Violence On The Playing Field

 
Yeshiva bochrim in Israel who spend all week studying Toras Hashem, middos tovos, davening and working on themselves, go out on Fridays and Motzei Shabbosos and play a quite violent game [so I am told - I have never seen one] of flag football. This is disturbing given the reality that to push and shove another human being flies in the face of the gentle and sweet comportment that the Torah tries to impart to us. There are multiple injuries every week on the playing field [I remember one boy about my age got his nose rammed up into his brain רח"ל].
 
If this post stops one boy from playing a violent sport or from watching one - והיה זה שכרי. I am not against fun or exercise. I am against intentionally causing pain to another human being....   
 
 
Clyde Haberman - New York Times
 
The sweet science. That was the lofty sobriquet assigned to boxing long ago by devoted followers with a romantic flair. But there came a time when the fight game’s hold on the American spirit began to loosen, when it stood widely condemned as plain brutal.
 
Maybe the transformative moment was in 1982 when a South Korean boxer, Duk-koo Kim, died after taking a pounding from Ray Mancini in a lightweight title match. Or maybe it was back in 1962 when Emile Griffith beat Benny Paret into a fatal coma during a welterweight title fight. Perhaps the moment arrived earlier yet with works like “The Harder They Fall,” a 1947 Budd Schulberg novel and 1956 film that depicted the boxing world as a swamp of crooked managers, mobbed-up promoters and blood-lusting fans. Even Hemingway, who dearly embraced the so-called manly art of self-defense, acknowledged its ruinous potential in “The Battler,” a 1925 short story revolving around a broken-down punch-drunk pug.
 
Two months later, in January 1983, the Journal of the American Medical Association denounced
 boxing as “an obscenity” and said it should be outlawed. “Boxing, as a throwback to uncivilized man, should not be sanctioned by any civilized society,” wrote the journal’s editor, Dr. George Lundberg. Also in the early ’80s, the American Academy of Pediatrics urged that boxing be eliminated from sports programs for children and young adults, and the World Medical Association, based in France, recommended banning the sport everywhere.
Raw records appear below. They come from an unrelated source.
MNXR134727: reaction in the MetaNetX namespace

Reaction: tetracenomycin F1 + H(+) = CO2 + Decarboxytetracenomycin F1
Mass and charge balanced.
Compounds:
- tetracenomycin F1 (MNXM1371568; chebi:74931), C20H13O7, charge -1, SMILES CC1=C2C(=CC(O)=C1C(=O)[O-])C=C1CC3=C(C(=O)C1=C2O)C(O)=CC(O)=C3
- H(+) (MNXM1; mnx:PROTON), H, charge 1, SMILES [H+]
- CO2 (MNXM13; chebi:16526), CO2, charge 0, SMILES O=C=O
- Decarboxytetracenomycin F1 (MNXM8521; chebi:31458), C19H14O5, charge 0, SMILES CC1=CC(O)=CC2=CC3=C(C(=O)C4=C(C=C(O)C=C4O)C3)C(O)=C12

The same reaction in each source database:
- ModelSEED rxn04539: H+ + Tetracenomycin F1 = CO2 + Decarboxytetracenomycin F1
6-deoxyerythronolide B hydroxylase
Rhea reaction RHEA:40299

Enzyme classification: EC 1.14.15.35, 6-deoxyerythronolide B hydroxylase
Equation: 6-deoxyerythronolide B + 2 reduced [2Fe-2S]-[ferredoxin] + O2 + 2 H(+) = erythronolide B + 2 oxidized [2Fe-2S]-[ferredoxin] + H2O
Participants:
- 6-deoxyerythronolide B: CHEBI:16089; formula C21H38O6, charge 0; SMILES CC[C@H]1OC(=O)[C@H](C)[C@@H](O)[C@H](C)[C@@H](O)[C@@H](C)C[C@@H](C)C(=O)[C@H](C)[C@@H](O)[C@H]1C
- O2 [dioxygen]: CHEBI:15379; formula O2, charge 0; SMILES O=O
- 2 x reduced [2Fe-2S]-[ferredoxin]: GENERIC:10001; reactive part [2Fe-2S](1+) (CHEBI:33738)
- 2 x H(+) [hydron]: CHEBI:15378; formula H, charge 1; SMILES [H+]
- erythronolide B: CHEBI:27977; formula C21H38O7, charge 0; SMILES CC[C@H]1OC(=O)[C@H](C)[C@@H](O)[C@H](C)[C@@H](O)[C@](C)(O)C[C@@H](C)C(=O)[C@H](C)[C@@H](O)[C@H]1C
- H2O [water]: CHEBI:15377; formula H2O, charge 0; SMILES O
- 2 x oxidized [2Fe-2S]-[ferredoxin]: GENERIC:10000; reactive part [2Fe-2S](2+) (CHEBI:33737)
Reaction SMILES (left to right): CC[C@H]1OC(=O)[C@H](C)[C@@H](O)[C@H](C)[C@@H](O)[C@@H](C)C[C@@H](C)C(=O)[C@H](C)[C@@H](O)[C@H]1C.S1[Fe]S[Fe+]1.S1[Fe]S[Fe+]1.O=O.[H+].[H+]>>CC[C@H]1OC(=O)[C@H](C)[C@@H](O)[C@H](C)[C@@H](O)[C@](C)(O)C[C@@H](C)C(=O)[C@H](C)[C@@H](O)[C@H]1C.S1[Fe+]S[Fe+]1.S1[Fe+]S[Fe+]1.[H]O[H]
Status: approved, chemically balanced.
Cross-references: MetaCyc RXN-12918; KEGG R05270

Enzymes curated in Swiss-Prot (1 proteins, 1 organisms):
- Saccharopolyspora erythraea (strain ATCC 11635 / DSM 40517 / JCM 4748 / NBRC 13426 / NCIMB 8594 / NRRL 2338): eryF, 6-deoxyerythronolide B hydroxylase (Q00441; experimental; PMID:1732208, PMID:2011746)

Literature: PMID:15824115, PMID:2446657
seleno-amino acid biosynthesis (plants)

Organisms with evidence: Escherichia coli str. K-12 substr. MG1655, Arabidopsis thaliana, Streptomyces lavendulae subsp. lavendulae
Source: MetaCyc

Identifier: PWY-6936
Synonyms: Se-amino acid biosynthesis; L-selenocysteine and L-selenomethionine biosynthesis
Pathway class: Other Amino Acid Biosynthesis
Part of: superpathway of seleno-compound metabolism
Expected taxonomic range: Viridiplantae

Steps:
1. L-serine + acetyl-CoA => O-acetyl-L-serine + coenzyme A (EC 2.3.1.30; SERINE-O-ACETTRAN-RXN)
   enzyme: serine acetyltransferase [Escherichia coli], encoded by cysE (b3607); inhibited by glycine (competitive), L-cysteine (competitive), L-alanine, L-serine; located in cytosol
   enzyme: serine acetyltransferase [Arabidopsis thaliana], encoded by SAT1 (At1g55920), SAT1-a (At3g13110)
   enzyme: serine O-acetyltransferase [Streptomyces lavendulae], encoded by dcsE (D2Z028)
   enzyme: serine acetyltransferase [Arabidopsis thaliana], encoded by SAT52 (At5g56760); inhibited by L-cysteine (allosteric)
2. O-acetyl-L-serine + hydrogen selenide => L-selenocysteine + acetate + H+ (EC 2.5.1.47; RXN-12726)
   enzyme: selenocysteine synthase, gene not recorded
3. L-selenocysteine + O-phospho-L-homoserine => phosphate + L-selenocystathionine (EC 2.5.1.-; RXN-12728)
   enzyme: selenocystathione synthase [Arabidopsis thaliana], encoded by CGS1 (At3g01120)
4. L-selenocystathionine + H2O => seleno-L-homocysteine + pyruvate + ammonium (EC 4.4.1.13; RXN-12729)
   enzyme: β L-selenocystathionase, gene not recorded
5. seleno-L-homocysteine + 5-methyltetrahydropteroyl tri-L-glutamate => L-selenomethionine + tetrahydropteroyl tri-L-glutamate (EC 2.1.1.14; RXN-12730)
   no enzyme is linked to this step in the database

Genes (6): cysE, SAT1, dcsE, SAT1-a, SAT52, CGS1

At the United States Military Academy, boxing has been an academic requirement and a rite of passage for more than a century. Yet there, too, some have begun to ask if character-building might be promoted through methods other than cadets’ punching one another repeatedly in the head — with some suffering concussions.
 
Not that the abolitionists have prevailed in this country or almost any other. In fact, some of the few nations that had at one point imposed bans — like Sweden, Cuba and Norway — reversed themselves in the last few years. Defenders of the sport insist that, yes, it is a sweet science, a test of skill, stamina and strategy and not merely a slugfest. A sport akin to boxing, mixed martial arts, has grown in popularity, banned in this country only in New York State.
Even so, the vaunted prizefighting of old is on the ropes. News media attention tends to be scant. Major bouts, such as they are, are consigned to pay-per-view showings. Once in a while, a fighter comes along to stir excitement, a Floyd Mayweather Jr. or a Manny Pacquiao, but that’s the exception. The professional ranks today are mired in a bewildering array of weight divisions — 17, where once there were eight — and in an alphabet soup of multiple sanctioning organizations.
 
Among the questions is whether football players — well padded and practically faceless under their helmets and visors — are inclined to whack one another hard precisely because they are encased in so much protective gear. Some even have helmets and shoulder pads made with Kevlar, the superstrong fiber used in bullet-resistant vests. In a related rough-and-tumble sport, rugby, players wear no comparable armor. They also do not butt heads as American footballers do. Not surprisingly, degenerative brain disease is not an overriding worry in rugby (though spinal injuries from scrums are). In women’s lacrosse, too, players wear no helmets, except for goaltenders; a consensus has formed that head protection would only encourage rougher play.
 
The dangers inherent to football are so severe that some professional players say they do not want their own sons to follow in their steps. President Obama has similarly said that if he had a son, he would not let him play pro ball.
 
At the high school level, player deaths have led some parents and schools to rethink their children’s involvement in the sport. Several schools shut down their programs, if only because they could not round up enough players to take the field. Amid growing awareness of the risks, the number of high school boys playing football has declined by 2.4 percent over the last five years, to 1.08 million, according to a survey by the National Federation of State High School Associations.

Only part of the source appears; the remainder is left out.